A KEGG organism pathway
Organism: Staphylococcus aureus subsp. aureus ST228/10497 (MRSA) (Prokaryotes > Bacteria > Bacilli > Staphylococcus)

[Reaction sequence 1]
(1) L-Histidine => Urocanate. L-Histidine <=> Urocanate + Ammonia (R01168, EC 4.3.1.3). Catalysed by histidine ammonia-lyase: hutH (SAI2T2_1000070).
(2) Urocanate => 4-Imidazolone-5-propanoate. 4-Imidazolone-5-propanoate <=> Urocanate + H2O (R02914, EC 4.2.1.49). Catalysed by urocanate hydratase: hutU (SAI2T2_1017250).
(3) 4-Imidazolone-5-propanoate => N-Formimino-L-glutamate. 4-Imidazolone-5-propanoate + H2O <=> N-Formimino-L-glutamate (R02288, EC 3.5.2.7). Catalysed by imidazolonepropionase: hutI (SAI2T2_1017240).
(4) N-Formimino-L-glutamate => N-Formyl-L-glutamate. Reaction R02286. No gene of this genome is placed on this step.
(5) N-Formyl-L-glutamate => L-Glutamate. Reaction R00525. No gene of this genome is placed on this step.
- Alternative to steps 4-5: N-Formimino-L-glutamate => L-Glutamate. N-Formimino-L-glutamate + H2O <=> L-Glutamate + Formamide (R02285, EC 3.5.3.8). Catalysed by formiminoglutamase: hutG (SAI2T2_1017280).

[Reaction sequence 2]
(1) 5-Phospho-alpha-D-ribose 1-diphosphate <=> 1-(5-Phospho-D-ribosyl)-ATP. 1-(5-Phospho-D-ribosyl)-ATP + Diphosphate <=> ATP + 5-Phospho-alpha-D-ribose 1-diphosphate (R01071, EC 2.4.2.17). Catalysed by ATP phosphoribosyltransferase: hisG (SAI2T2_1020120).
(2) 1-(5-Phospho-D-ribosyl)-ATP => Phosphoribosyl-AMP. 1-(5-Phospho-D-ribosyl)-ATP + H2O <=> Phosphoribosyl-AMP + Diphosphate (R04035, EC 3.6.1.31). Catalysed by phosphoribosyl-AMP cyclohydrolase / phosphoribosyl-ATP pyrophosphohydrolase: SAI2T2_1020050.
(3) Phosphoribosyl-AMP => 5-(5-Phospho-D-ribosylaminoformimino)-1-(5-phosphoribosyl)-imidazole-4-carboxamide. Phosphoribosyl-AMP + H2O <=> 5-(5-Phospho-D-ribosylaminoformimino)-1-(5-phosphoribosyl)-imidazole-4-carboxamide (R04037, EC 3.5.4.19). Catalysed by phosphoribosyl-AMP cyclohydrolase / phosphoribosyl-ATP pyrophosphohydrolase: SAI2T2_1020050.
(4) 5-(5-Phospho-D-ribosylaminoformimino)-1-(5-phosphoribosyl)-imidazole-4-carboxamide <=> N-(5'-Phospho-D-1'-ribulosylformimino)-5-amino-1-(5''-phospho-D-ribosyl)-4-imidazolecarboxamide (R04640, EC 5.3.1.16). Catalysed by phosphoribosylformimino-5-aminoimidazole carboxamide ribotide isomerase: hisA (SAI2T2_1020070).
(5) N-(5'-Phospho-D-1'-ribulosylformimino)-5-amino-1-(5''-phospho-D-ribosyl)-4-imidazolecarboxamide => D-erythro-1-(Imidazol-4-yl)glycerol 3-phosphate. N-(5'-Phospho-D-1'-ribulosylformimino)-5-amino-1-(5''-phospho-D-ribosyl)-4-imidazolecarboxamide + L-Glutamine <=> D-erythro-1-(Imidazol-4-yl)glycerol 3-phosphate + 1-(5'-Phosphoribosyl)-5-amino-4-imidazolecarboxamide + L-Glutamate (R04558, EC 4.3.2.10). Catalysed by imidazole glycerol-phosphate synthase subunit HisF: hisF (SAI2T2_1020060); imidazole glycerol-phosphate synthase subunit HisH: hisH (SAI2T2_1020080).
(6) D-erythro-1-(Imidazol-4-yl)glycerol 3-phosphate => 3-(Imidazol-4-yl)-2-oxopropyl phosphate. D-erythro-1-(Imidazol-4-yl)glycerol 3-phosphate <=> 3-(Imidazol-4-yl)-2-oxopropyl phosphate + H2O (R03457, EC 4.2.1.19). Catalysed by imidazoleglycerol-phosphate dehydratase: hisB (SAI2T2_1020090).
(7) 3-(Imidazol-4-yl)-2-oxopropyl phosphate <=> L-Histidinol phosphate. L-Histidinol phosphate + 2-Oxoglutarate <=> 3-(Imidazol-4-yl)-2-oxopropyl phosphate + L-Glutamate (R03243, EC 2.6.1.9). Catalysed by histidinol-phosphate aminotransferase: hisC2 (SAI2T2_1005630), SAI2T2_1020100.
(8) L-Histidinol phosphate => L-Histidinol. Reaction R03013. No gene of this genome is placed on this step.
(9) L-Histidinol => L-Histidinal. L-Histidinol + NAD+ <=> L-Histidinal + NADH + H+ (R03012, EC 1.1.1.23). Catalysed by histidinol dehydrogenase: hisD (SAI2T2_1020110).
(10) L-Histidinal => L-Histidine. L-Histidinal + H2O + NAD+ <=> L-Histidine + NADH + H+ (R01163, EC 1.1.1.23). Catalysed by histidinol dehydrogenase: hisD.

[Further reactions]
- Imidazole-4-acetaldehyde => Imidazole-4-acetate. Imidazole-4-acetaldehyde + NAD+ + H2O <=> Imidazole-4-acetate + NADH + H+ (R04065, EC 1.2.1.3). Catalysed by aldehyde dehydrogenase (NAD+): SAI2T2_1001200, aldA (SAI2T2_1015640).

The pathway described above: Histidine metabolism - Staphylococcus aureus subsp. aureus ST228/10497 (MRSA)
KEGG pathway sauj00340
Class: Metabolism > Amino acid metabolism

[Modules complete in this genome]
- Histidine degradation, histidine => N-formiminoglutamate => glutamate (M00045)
--
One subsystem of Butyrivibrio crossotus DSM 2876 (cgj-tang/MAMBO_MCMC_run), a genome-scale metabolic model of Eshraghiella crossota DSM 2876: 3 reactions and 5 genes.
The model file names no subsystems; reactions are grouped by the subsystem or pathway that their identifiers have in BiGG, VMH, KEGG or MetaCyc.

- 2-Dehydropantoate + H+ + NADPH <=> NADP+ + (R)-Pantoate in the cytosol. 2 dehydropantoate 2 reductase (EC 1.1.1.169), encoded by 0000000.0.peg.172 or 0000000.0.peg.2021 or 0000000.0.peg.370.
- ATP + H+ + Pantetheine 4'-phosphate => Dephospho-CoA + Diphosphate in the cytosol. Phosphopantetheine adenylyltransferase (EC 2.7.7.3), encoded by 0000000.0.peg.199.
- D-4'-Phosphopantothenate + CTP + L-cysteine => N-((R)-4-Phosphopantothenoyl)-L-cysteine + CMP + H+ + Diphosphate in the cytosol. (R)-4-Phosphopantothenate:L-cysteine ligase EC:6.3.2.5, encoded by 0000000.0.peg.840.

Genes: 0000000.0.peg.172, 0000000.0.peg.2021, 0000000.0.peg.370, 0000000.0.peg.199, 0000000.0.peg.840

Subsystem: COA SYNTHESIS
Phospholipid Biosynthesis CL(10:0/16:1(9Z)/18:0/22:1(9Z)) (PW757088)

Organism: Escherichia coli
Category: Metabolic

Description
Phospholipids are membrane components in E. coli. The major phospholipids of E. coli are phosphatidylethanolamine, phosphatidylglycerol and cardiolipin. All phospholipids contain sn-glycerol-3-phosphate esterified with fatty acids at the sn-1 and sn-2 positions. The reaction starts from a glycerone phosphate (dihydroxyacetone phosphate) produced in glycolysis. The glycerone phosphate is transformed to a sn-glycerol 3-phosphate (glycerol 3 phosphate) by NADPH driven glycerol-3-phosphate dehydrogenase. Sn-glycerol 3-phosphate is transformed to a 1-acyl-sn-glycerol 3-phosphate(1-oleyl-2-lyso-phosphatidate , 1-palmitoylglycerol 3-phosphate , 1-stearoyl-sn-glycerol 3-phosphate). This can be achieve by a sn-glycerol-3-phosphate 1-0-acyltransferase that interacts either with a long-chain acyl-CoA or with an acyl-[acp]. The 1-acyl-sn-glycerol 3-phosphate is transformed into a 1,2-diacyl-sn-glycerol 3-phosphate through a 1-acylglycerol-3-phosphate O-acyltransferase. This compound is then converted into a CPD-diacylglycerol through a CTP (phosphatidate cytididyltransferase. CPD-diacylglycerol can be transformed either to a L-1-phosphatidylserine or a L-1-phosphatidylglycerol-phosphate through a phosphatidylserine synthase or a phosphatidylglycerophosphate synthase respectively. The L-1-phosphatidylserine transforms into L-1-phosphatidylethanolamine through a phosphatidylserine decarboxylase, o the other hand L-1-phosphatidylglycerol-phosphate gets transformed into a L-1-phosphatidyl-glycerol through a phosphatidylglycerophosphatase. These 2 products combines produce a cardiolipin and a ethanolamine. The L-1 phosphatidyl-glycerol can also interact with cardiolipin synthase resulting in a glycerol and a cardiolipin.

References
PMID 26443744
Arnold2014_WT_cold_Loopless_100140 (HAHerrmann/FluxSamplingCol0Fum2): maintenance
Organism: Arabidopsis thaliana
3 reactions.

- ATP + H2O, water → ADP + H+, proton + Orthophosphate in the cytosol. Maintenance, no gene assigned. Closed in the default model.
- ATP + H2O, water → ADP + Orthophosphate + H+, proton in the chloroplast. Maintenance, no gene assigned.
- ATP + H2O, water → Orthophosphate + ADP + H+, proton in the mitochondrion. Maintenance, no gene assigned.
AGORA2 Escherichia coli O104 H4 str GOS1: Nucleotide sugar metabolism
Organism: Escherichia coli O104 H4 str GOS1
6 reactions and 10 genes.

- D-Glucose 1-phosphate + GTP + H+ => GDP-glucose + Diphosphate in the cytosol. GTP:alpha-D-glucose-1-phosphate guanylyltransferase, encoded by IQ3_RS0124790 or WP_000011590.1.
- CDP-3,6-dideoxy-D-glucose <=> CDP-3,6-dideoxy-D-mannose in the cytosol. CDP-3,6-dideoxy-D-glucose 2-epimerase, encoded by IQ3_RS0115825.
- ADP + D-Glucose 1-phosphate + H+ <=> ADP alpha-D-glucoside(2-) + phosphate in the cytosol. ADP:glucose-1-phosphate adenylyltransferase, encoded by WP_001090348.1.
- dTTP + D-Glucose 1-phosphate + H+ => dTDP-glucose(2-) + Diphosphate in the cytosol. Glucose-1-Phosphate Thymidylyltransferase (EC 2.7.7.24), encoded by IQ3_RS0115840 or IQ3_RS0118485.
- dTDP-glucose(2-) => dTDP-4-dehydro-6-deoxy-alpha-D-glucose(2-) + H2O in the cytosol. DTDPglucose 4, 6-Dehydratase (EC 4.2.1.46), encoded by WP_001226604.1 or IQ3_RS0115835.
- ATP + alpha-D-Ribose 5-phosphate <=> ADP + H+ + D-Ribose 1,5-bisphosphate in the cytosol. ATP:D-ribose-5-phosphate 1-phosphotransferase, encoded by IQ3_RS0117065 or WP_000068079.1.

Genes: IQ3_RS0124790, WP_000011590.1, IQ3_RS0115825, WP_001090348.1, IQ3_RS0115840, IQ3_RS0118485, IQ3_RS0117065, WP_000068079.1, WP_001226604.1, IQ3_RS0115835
==
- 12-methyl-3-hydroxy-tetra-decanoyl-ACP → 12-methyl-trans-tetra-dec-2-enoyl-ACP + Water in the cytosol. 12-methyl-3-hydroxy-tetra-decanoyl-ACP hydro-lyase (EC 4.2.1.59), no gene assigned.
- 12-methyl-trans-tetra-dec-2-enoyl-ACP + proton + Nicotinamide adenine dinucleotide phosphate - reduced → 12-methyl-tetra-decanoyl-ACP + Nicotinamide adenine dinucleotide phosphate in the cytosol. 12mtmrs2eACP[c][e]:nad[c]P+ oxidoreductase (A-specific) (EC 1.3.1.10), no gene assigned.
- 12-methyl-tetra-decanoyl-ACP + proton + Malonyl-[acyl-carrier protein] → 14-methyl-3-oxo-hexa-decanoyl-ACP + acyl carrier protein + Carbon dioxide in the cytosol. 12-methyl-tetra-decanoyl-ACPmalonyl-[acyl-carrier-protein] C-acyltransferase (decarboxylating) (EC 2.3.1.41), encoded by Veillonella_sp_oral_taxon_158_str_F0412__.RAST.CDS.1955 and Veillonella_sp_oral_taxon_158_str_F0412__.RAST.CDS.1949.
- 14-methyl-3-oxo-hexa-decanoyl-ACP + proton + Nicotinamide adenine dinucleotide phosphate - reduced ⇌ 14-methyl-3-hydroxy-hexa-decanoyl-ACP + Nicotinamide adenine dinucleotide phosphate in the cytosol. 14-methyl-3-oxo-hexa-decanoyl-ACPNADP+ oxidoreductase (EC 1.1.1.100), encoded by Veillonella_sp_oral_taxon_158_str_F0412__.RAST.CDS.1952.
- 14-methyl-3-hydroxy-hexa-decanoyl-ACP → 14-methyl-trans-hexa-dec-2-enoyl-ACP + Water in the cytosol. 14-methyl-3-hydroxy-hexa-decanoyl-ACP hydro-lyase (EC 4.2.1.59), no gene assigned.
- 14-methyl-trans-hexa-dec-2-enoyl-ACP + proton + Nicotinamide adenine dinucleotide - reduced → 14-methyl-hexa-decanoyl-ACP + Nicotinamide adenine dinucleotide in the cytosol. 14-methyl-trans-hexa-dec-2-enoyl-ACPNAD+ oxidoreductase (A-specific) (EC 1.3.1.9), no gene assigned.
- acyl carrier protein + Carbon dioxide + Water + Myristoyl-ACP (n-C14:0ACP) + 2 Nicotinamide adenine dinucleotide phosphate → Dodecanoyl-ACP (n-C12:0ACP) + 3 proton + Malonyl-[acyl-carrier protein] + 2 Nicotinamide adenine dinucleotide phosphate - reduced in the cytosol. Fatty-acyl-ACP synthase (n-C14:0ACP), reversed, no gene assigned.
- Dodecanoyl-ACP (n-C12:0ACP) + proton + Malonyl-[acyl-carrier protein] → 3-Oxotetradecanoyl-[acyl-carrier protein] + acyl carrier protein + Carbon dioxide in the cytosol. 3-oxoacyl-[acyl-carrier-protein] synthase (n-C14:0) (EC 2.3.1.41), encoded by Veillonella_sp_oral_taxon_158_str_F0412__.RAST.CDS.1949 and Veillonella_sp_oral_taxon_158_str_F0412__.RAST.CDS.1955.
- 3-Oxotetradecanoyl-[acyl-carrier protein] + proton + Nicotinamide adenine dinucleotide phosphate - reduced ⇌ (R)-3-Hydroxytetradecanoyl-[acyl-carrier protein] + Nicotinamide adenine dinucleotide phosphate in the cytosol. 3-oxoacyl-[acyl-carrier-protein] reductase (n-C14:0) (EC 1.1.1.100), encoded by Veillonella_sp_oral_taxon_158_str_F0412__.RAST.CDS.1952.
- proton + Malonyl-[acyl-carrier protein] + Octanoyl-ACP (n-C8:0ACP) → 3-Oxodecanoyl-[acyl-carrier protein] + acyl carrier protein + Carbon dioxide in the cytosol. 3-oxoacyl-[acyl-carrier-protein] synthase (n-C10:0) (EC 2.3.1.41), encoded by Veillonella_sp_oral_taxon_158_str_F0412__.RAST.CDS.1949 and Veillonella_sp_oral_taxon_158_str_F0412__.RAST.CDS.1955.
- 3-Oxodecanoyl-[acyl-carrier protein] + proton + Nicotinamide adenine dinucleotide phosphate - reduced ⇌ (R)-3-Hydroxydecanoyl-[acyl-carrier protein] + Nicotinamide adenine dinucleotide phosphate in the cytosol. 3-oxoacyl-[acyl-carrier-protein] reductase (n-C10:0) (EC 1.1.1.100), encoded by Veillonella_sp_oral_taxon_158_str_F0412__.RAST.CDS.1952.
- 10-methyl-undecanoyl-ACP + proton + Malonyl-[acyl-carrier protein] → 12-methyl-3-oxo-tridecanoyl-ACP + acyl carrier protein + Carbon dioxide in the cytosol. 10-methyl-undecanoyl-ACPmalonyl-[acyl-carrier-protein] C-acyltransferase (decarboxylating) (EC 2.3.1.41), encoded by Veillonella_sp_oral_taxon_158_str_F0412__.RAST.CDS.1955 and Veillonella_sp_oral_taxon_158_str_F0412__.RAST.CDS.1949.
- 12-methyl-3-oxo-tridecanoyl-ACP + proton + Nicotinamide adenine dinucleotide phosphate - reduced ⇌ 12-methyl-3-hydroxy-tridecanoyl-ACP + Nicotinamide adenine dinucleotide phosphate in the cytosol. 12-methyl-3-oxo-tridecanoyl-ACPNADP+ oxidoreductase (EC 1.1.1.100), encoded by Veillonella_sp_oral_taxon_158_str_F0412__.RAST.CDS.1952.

## Problem statement
All lines above between those holding "- dTTP + D-Glucose" and "WP_000068079.1, WP_001226604.1, IQ3_RS0115835", inclusive, must be set down unchanged, and no other line may be included.

## Result
- dTTP + D-Glucose 1-phosphate + H+ => dTDP-glucose(2-) + Diphosphate in the cytosol. Glucose-1-Phosphate Thymidylyltransferase (EC 2.7.7.24), encoded by IQ3_RS0115840 or IQ3_RS0118485.
- dTDP-glucose(2-) => dTDP-4-dehydro-6-deoxy-alpha-D-glucose(2-) + H2O in the cytosol. DTDPglucose 4, 6-Dehydratase (EC 4.2.1.46), encoded by WP_001226604.1 or IQ3_RS0115835.
- ATP + alpha-D-Ribose 5-phosphate <=> ADP + H+ + D-Ribose 1,5-bisphosphate in the cytosol. ATP:D-ribose-5-phosphate 1-phosphotransferase, encoded by IQ3_RS0117065 or WP_000068079.1.

Genes: IQ3_RS0124790, WP_000011590.1, IQ3_RS0115825, WP_001090348.1, IQ3_RS0115840, IQ3_RS0118485, IQ3_RS0117065, WP_000068079.1, WP_001226604.1, IQ3_RS0115835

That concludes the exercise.